Work instruction: In the entries below, count every line with the word "transmembrane". Return only the count.

Dataset records:
microRNA set: cellular response to organic cyclic compound
Species: Homo sapiens
Database: miEAA, miRPathDB GO Biological process mature

microRNAs (66):
- hsa-let-7c-5p
- hsa-miR-1-3p
- hsa-miR-101-3p
- hsa-miR-1181
- hsa-miR-124-3p
- hsa-miR-125a-5p
- hsa-miR-125b-5p
- hsa-miR-126-3p
- hsa-miR-130a-3p
- hsa-miR-133a-3p
- hsa-miR-133b
- hsa-miR-135a-5p
- hsa-miR-138-5p
- hsa-miR-144-3p
- hsa-miR-145-5p
- hsa-miR-146a-5p
- hsa-miR-148a-3p
- hsa-miR-153-3p
- hsa-miR-155-5p
- hsa-miR-15b-5p
- hsa-miR-181a-5p
- hsa-miR-182-5p
- hsa-miR-18a-5p
- hsa-miR-196b-5p
- hsa-miR-19a-3p
- hsa-miR-200b-3p
- hsa-miR-200c-3p
- hsa-miR-203a-3p
- hsa-miR-206
- hsa-miR-21-5p
- hsa-miR-212-3p
- hsa-miR-214-3p
- hsa-miR-218-5p
- hsa-miR-22-3p
- hsa-miR-221-3p
- hsa-miR-222-3p
- hsa-miR-223-3p
- hsa-miR-25-3p
- hsa-miR-26a-5p
- hsa-miR-26b-5p
- hsa-miR-27a-3p
- hsa-miR-27a-5p
- hsa-miR-27b-3p
- hsa-miR-29a-3p
- hsa-miR-29b-3p
- hsa-miR-30a-5p
- hsa-miR-30c-5p
- hsa-miR-339-3p
- hsa-miR-33a-5p
- hsa-miR-33b-5p
- hsa-miR-34a-3p
- hsa-miR-34a-5p
- hsa-miR-378b
- hsa-miR-422a
- hsa-miR-4278
- hsa-miR-448
- hsa-miR-4691-5p
- hsa-miR-4750-3p
- hsa-miR-4799-5p
- hsa-miR-484
- hsa-miR-494-3p
- hsa-miR-548ac
- hsa-miR-574-3p
- hsa-miR-9-3p
- hsa-miR-9-5p
- hsa-miR-92a-3p
Organism: Homo sapiens
Source: Enrichr library Rummagene signatures
Set type: gene sets mined from supplementary tables of open-access papers
Resource: https://rummagene.com/

Labelled up (238):
CPEB4, CCSER2, EEIG1, EOLA1, SPOCD1, MICA, UCKL1, EFNA1, KCMF1, GTPBP1, GBP2, MMP1, TSC22D2, YY1AP1, KLC1, CRYBG2, NLRC5, ARMCX3, MYADM, TRAPPC6B, FBXW7, ARL8A, GCOM1, UBA6, CPEB2,
AHDC1, AGFG1, DUSP4, RBM7, OSER1, SAP30BP, KIAA1217, H1-10, DUSP6, ACSL4, CYSRT1, H1-0, GDF15, GPBP1, STX4, LRIG2, ABCG2, BIK, RFFL, RAPH1, ZNF217, RCOR1, SERTAD3, PAWR, GBP1,
RAP1BL, CEP72, FOXA3, HTR1D, SLK, MAPK6, BTG2, RIPK2, ANKRD50, NCK1, SLC25A25, TC2N, GNAI1, HYCC2, PPP1R12A, SLC20A1, SRRM1, EXT1, ALCAM, FOXO3, FGFBP1, IFRD1, ARHGAP17, EDC3, RLIM,
EPS8, CHMP2B, HNRNPD, CCNL1, TNS4, ANKHD1, ATP10B, NHLRC2, OTUD3, NR4A1, ABCA5, PDE9A, CLDND1, CDC25B, MNT, BCL10, ACBD3, KRT17, PAN3, NDEL1, RELA, ARID4B, MEF2A, SPRED2, DCUN1D3,
PARD6B, SOS1, ERBIN, MICB, ADGRF1, OXSR1, CELF2, GNA13, CHMP1B, RIOK3, PTPN12, OSBPL10, HIF1A, PDLIM5, PRSS22, SIRT6, FOXO1, ZNF267, TMPRSS2, H2BC5, ZMYM5, ZNF207, PMF1, DIAPH2, NPC1,
UGCG, MAPRE3, TMC5, PLEKHA4, NCCRP1, PMF1-BGLAP, VASP, VEZT, SP100, PRRC2C, BNIP3L, NFE2L2, LMO7, AFF4, CALCOCO2, LNX2, FHL2, ZBTB21, CDKN1A, SIK1, ROBO1, VMP1, COL16A1, FAM91A1, TPRA1,
HSPA13, AOAH, CLIP4, MYZAP, WASHC4, ZBTB43, TVP23C, TVP23B, DLK2, ID3, RBPMS, GAN, NUDT4, ZBTB25, CXADR, POLR2M, RREB1, BHLHE40, TSPYL2, CLK3, REL, CREB5, CTTNBP2NL, LHFPL2, FEM1C,
GAD1, SLC7A5, KRAS, TJAP1, KLF5, PICALM, INSIG1, CNOT9, RAP1B, FEM1B, RAC2, FNDC3B, SLMAP, PPP1R15B, AP1AR, CDYL2, FAM241A, SKIL, MDM4, RYBP, AHRR, CTNND1, DAPK3, SLC3A2, VIPR1,
ALDH1A3, SLC2A1, GCH1, ITGAV, LDLR, JMJD6, GON4L, AEBP2, NAMPT, EOLA2, MUC17, GATAD2B, GEM, FOS, USP12, TOP1, RIPOR3, E2F3, OVOL1, OPTN, CD70, NFIL3, FOSL1, RAI14, GBP3,
CYP1B1, IGSF6, SMCHD1, DUSP1, OGA, SQLE, SHOC2, MAFG, IRF6, ANKHD1-EIF4EBP3, SH3BP2, TVP23C-CDRT4, SH3RF1

Gene set: PMC7553275-ppat.1008851.s008.xlsx-UP Ehec Genes overlap-Common To Duodenum And Jejunum
Study: PMC7553275
Organism: Homo sapiens
Source: KEA3, STRING.bind library
Content: physical partners from STRING

Interacting proteins (23):
- FGFR1OP2 (FGFR1 oncogene partner 2)
- VAV2 (vav guanine nucleotide exchange factor 2)
- CAB39 (calcium binding protein 39)
- PROSER2 (proline and serine rich 2)
- SIKE1 (suppressor of IKBKE 1)
- CAB39L (calcium binding protein 39 like)
- WDR64 (WD repeat domain 64)
- CTTNBP2 (cortactin binding protein 2)
- PPP2R1A (protein phosphatase 2 scaffold subunit Aalpha)
- STK25 (serine/threonine kinase 25)
- DYNLL1 (dynein light chain LC8-type 1)
- STRN3 (striatin 3)
- STRN4 (striatin 4)
- PDCD10 (programmed cell death 10)
- STRIP2 (striatin interacting protein 2)
- STRN (striatin)
- CTTNBP2NL (CTTNBP2 N-terminal like)
- STK26 (serine/threonine kinase 26)
- MOB4 (MOB family member 4, phocein)
- PPP2CB (protein phosphatase 2 catalytic subunit beta)
- PPP2R1B (protein phosphatase 2 scaffold subunit Abeta)
- SLMAP (sarcolemma associated protein)
- PPP2CA (protein phosphatase 2 catalytic subunit alpha)

Kinase: STK24 (serine/threonine kinase 24)
# tertiary granule membrane

Organism: Homo sapiens
Source: Harmonizome dataset GO Cellular Component Annotations 2023
Set type: cellular component
Association: gene-cellular component associations from curated gene annotations
Measurement: association by literature curation

The lipid bilayer surrounding a tertiary granule. (Gene Ontology, GO_0070821)

Genes (73):
- ADAM10 (ADAM metallopeptidase domain 10)
- ADAM8 (ADAM metallopeptidase domain 8)
- ANO6 (anoctamin 6)
- ATP11A (ATPase phospholipid transporting 11A)
- ATP6AP2 (ATPase H+ transporting accessory protein 2)
- ATP6V0C (ATPase H+ transporting V0 subunit c)
- ATP8B4 (ATPase phospholipid transporting 8B4 (putative))
- CD177 (CD177 molecule)
- CD300A (CD300a molecule)
- CD33 (CD33 molecule)
- CD47 (CD47 molecule)
- CD53 (CD53 molecule)
- CD59 (CD59 molecule (CD59 blood group))
- CD93 (CD93 molecule)
- CEACAM1 (CEA cell adhesion molecule 1)
- CEACAM8 (CEA cell adhesion molecule 8)
- CHRNB4 (cholinergic receptor nicotinic beta 4 subunit)
- CLEC12A (C-type lectin domain family 12 member A)
- CLEC4C (C-type lectin domain family 4 member C)
- CLEC4D (C-type lectin domain family 4 member D)
- CLEC5A (C-type lectin domain containing 5A)
- CLU (clusterin)
- COPB1 (coat protein complex I subunit beta 1)
- CYBA (cytochrome b-245 alpha chain)
- CYBB (cytochrome b-245 beta chain)
- CYSTM1 (cysteine rich transmembrane module containing 1)
- DYNLL1 (dynein light chain LC8-type 1)
- FCAR (Fc alpha receptor)
- FCER1G (Fc epsilon receptor Ig)
- FPR2 (formyl peptide receptor 2)
- FRMPD3 (FERM and PDZ domain containing 3)
- GAA (alpha glucosidase)
- GPR84 (G protein-coupled receptor 84)
- HGSNAT (heparan-alpha-glucosaminide N-acetyltransferase)
- ITGAM (integrin subunit alpha M)
- ITGAX (integrin subunit alpha X)
- ITGB2 (integrin subunit beta 2)
- KCNAB2 (potassium voltage-gated channel subfamily A regulatory beta subunit 2)
- LAIR1 (leukocyte associated immunoglobulin like receptor 1)
- LAMTOR2 (late endosomal/lysosomal adaptor, MAPK and MTOR activator 2)
- LAMTOR3 (late endosomal/lysosomal adaptor, MAPK and MTOR activator 3)
- LILRA3 (leukocyte immunoglobulin like receptor A3)
- LILRB2 (leukocyte immunoglobulin like receptor B2)
- MCEMP1 (mast cell expressed membrane protein 1)
- MGAM (maltase-glucoamylase)
- NBEAL2 (neurobeachin like 2)
- NRAS (NRAS proto-oncogene, GTPase)
- OLR1 (oxidized low density lipoprotein receptor 1)
- PLAU (plasminogen activator, urokinase)
- PLD1 (phospholipase D1)
- PTAFR (platelet activating factor receptor)
- PTPRB (protein tyrosine phosphatase receptor type B)
- RAB14 (RAB14, member RAS oncogene family)
- RAP2B (RAP2B, member of RAS oncogene family)
- RAP2C (RAP2C, member of RAS oncogene family)
- SERPINB6 (serpin family B member 6)
- SIGLEC14 (sialic acid binding Ig like lectin 14)
- SIGLEC5 (sialic acid binding Ig like lectin 5)
- SIRPA (signal regulatory protein alpha)
- SLC11A1 (solute carrier family 11 member 1)
- SLC2A3 (solute carrier family 2 member 3)
- SNAP23 (synaptosome associated protein 23)
- SNAP25 (synaptosome associated protein 25)
- STBD1 (starch binding domain 1)
- STOM (stomatin)
- SVIP (small VCP interacting protein)
- TARM1 (T cell-interacting, activating receptor on myeloid cells 1)
- TMC6 (transmembrane channel like 6)
- TMEM63A (transmembrane protein 63A)
- TSPAN14 (tetraspanin 14)
- UBR4 (ubiquitin protein ligase E3 component n-recognin 4)
- VAMP1 (vesicle associated membrane protein 1)
- VAMP8 (vesicle associated membrane protein 8)

Link: http://amigo.geneontology.org/amigo/term/GO:0070821
Organism: Homo sapiens
Source: miRecords validated targets

Validated targets (1):
- NOTCH1 (notch receptor 1): PMID 17150773

microRNA: miR-34a
KIAA0232, KIAA1549L, KIAA1958, KIAA2013, KIF1A, KIF20A, KIF21A, KIF3C, KIF5A, KIF5C, KIRREL1, KIRREL3, KITLG, KLF10, KLF12, KLF15, KLF4, KLF7, KLF9, KLHDC10, KLHDC2, KLHL18, KLHL22, KLHL24, KLHL32,
KLHL36, KLHL5, KMT2A, KMT5A, KMT5B, KNDC1, KNTC1, KPNA3, KRT7, KRTAP16-1, KRTCAP3, KSR2, KXD1, KY, KYAT1, L1CAM, L3MBTL3, LAMA2, LAMC2, LAMTOR4, LANCL1, LAPTM5, LARP4, LARS1, LAS1L,
LATS1, LCORL, LCP1, LDLRAD3, LEAP2, LEPROT, LETMD1, LGALS3BP, LGALSL, LGR4, LHFPL2, LIG3, LIMCH1, LIMD2, LIMK2, LIN7A, LIN7C, LIN9, LINGO2, LIPE, LITAF, LIX1L, LMAN1, LMBRD1, LMCD1,
LMO7, LMTK1, LMTK3, LNPK, LOC128071547, LONRF2, LOX, LPAR1, LPAR3, LPCAT3, LPP, LRBA, LRFN5, LRIG1, LRIG2, LRP1, LRP2, LRRC47, LRRC55, LRRC7, LRRCC1, LRRN1, LRRTM2, LRRTM3, LRRTM4,
LSAMP, LSG1, LSS, LTB4R2, LTBP3, LUM, LURAP1L, LY6H, LY75, LY75-CD302, LYPD3, LYPD6, LYRM4, LYRM9, LYST, M6PR, MAF, MAGED2, MAGED4, MAGEE1, MAGEF1, MAGI2, MAIP1, MAK, MAML1,
MAML2, MAML3, MAN1A2, MAN2A1, MAN2C1, MAOA, MAP1A, MAP1LC3A, MAP1S, MAP3K1, MAP3K14, MAP4K4, MAP6, MAPK11, MAPK13, MAPK8IP2, MARCKS, MARK3, MAST4, MAT2B, MATCAP1, MBD2, MBD5, MBTPS1, MCF2L,
MCF2L2, MCM3AP, MCM5, MCM6, MCOLN1, MCPH1, ME3, MECOM, MED1, MED12, MED23, MED28, MED8, MEF2A, MEGF9, MEIS1, MEIS2, MELK, MERTK, METAP1, METRN, MEX3A, MEX3B, MFGE8, MFSD12,
MFSD6, MGAT5, MGAT5B, MIA-RAB4B, MIA3, MID1, MID1IP1, MIF, MIGA1, MIMS2, MINDY1, MISO1, MKX, MLDHR, MLLT3, MLPH, MMACHC, MME, MMP17, MN1, MOB3A, MOB4, MOCOS, MOG, MOGS,
MON2, MOXD1, MPDZ, MPHOSPH10, MPV17L2, MRI1, MRO, MRPL14, MRPL16, MRPL21, MRPL28, MRPL34, MRPL50, MRPS23, MRPS28, MRPS31, MRPS5, MRS2, MRTFB, MSH2, MSH4, MSI2, MSRB1, MSX2, MTARC1,
MTBP, MTCH1, MTCL3, MTHFS, MTM1, MTMR1, MTMR12, MTMR9, MTO1, MTOR, MTREX, MTSS1, MTURN, MUC6, MYCBP2, MYL4, MYL6, MYL6B, MYO10, MYO16, MYO1B, MYO1C, MYO1E, MYO5A, MYO9A,
MYOM2, MYORG, MYOZ2, MYRF, MYT1L, N4BP2L1, NAA80, NABP2, NADK2, NADSYN1, NALCN, NANOS1, NAP1L3, NAPA, NAPRT, NAV2, NBAS, NBEA, NBPF9, NBR1, NCALD, NCAM1, NCAM2, NCAPD2, NCDN,
NCKIPSD, NCOA2, NCOA7, NDFIP1, NDN, NDRG3, NDRG4, NDST2, NDUFA3, NDUFAF1, NDUFAF3, NDUFB10, NDUFB2, NDUFB5, NDUFB6, NDUFC2, NECAB3, NEDD1, NEFH, NEFL, NEFM, NEK8, NELFCD, NELL1, NELL2,
NEMF, NEMP1, NES, NEURL4, NEXN, NFASC, NFIA, NFKBIE, NFX1, NFXL1, NHERF1, NHLH2, NHSL2, NICOL1, NID1, NIPA2, NIPAL3, NIPSNAP1, NKAIN2, NLRC4, NLRC5, NLRP3, NME5, NOL4, NOMO2,
NOP53, NOP58, NOP9, NOS1, NOVA1, NPAS2, NPAT, NPTN, NPTX1, NPTX2, NPTXR, NR1H3, NR2C1, NR2E1, NR3C1, NR3C2, NRCAM, NRDC, NRG3, NRP1, NRP2, NRXN1, NRXN2, NRXN3, NSG1,
NSMCE1, NT5C2, NT5DC2, NTAN1, NTRK3, NTSR2, NUCB2, NUMB, NUP133, NUP153, NUP155, NUP98, NXPH2, NXT1, OBSCN, OCA2, OGA, OGFOD1, OLFM2, OLFM3, OLFML2B, OPA1, OPALIN, OPRD1, OPRL1,
OPTN, ORAI2, OS9, OSBPL10, OSBPL5, OSBPL6, OSBPL8, OSCP1, OTULIN, OVCA2, OXCT1, OXR1, P2RX5-TAX1BP3, P2RY11, P2RY12, P3R3URF-PIK3R3, P4HA1, P4HA2, PAAF1, PABPC4, PACSIN1, PADI2, PAFAH1B1, PAGR1, PAK3,
PAK5, PALB2, PAM, PANX1, PAPOLG, PAPSS1, PAPSS2, PAQR4, PAQR7, PARP4, PASK, PAX2, PBRM1, PBX1, PC, PCBP1, PCCA, PCDH17, PCDH9, PCDHB16, PCDHGA1, PCDHGA10, PCDHGA11, PCDHGA12, PCDHGA2,
PCDHGA3, PCDHGA4, PCDHGA5, PCDHGA6, PCDHGA7, PCDHGA8, PCDHGA9, PCDHGB1, PCDHGB2, PCDHGB3, PCDHGB4, PCDHGB5, PCDHGB6, PCDHGB7, PCDHGC3, PCDHGC4, PCDHGC5, PCED1A, PCF11, PCGF5, PCLO, PCNT, PCNX1, PCNX2, PCNX3,
Organism: Mus musculus
Source: Mouse Genome Informatics, Mammalian Phenotype annotations of single-gene genotypes

Genes whose perturbation gives this phenotype (1):
- Hoxa1 (homeobox A1): Hoxa1<tm3.1Mrc>/Hoxa1<tm3.1Mrc> PMID:21940751

Further genes annotated to more specific terms (4):
- Tulp4 (TUB like protein 4)
- Nsun2 (NOL1/NOP2/Sun domain family member 2)
- Brd2 (bromodomain containing 2)
- Gas2l2 (growth arrest-specific 2 like 2)

Phenotype: abnormal external carotid artery morphology
any structural anomaly of the terminal branch of the left or right common carotid artery which supplies oxygenated blood to the throat, neck glands, tongue, face, mouth, ear, scalp and dura mater of the meninges
Identifier: MP:0012731
Synonyms: abnormal external carotid morphology
Parent terms: is a abnormal carotid artery morphology
Child terms with annotated genes: abnormal external carotid artery origin (4)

Solution for this task: 3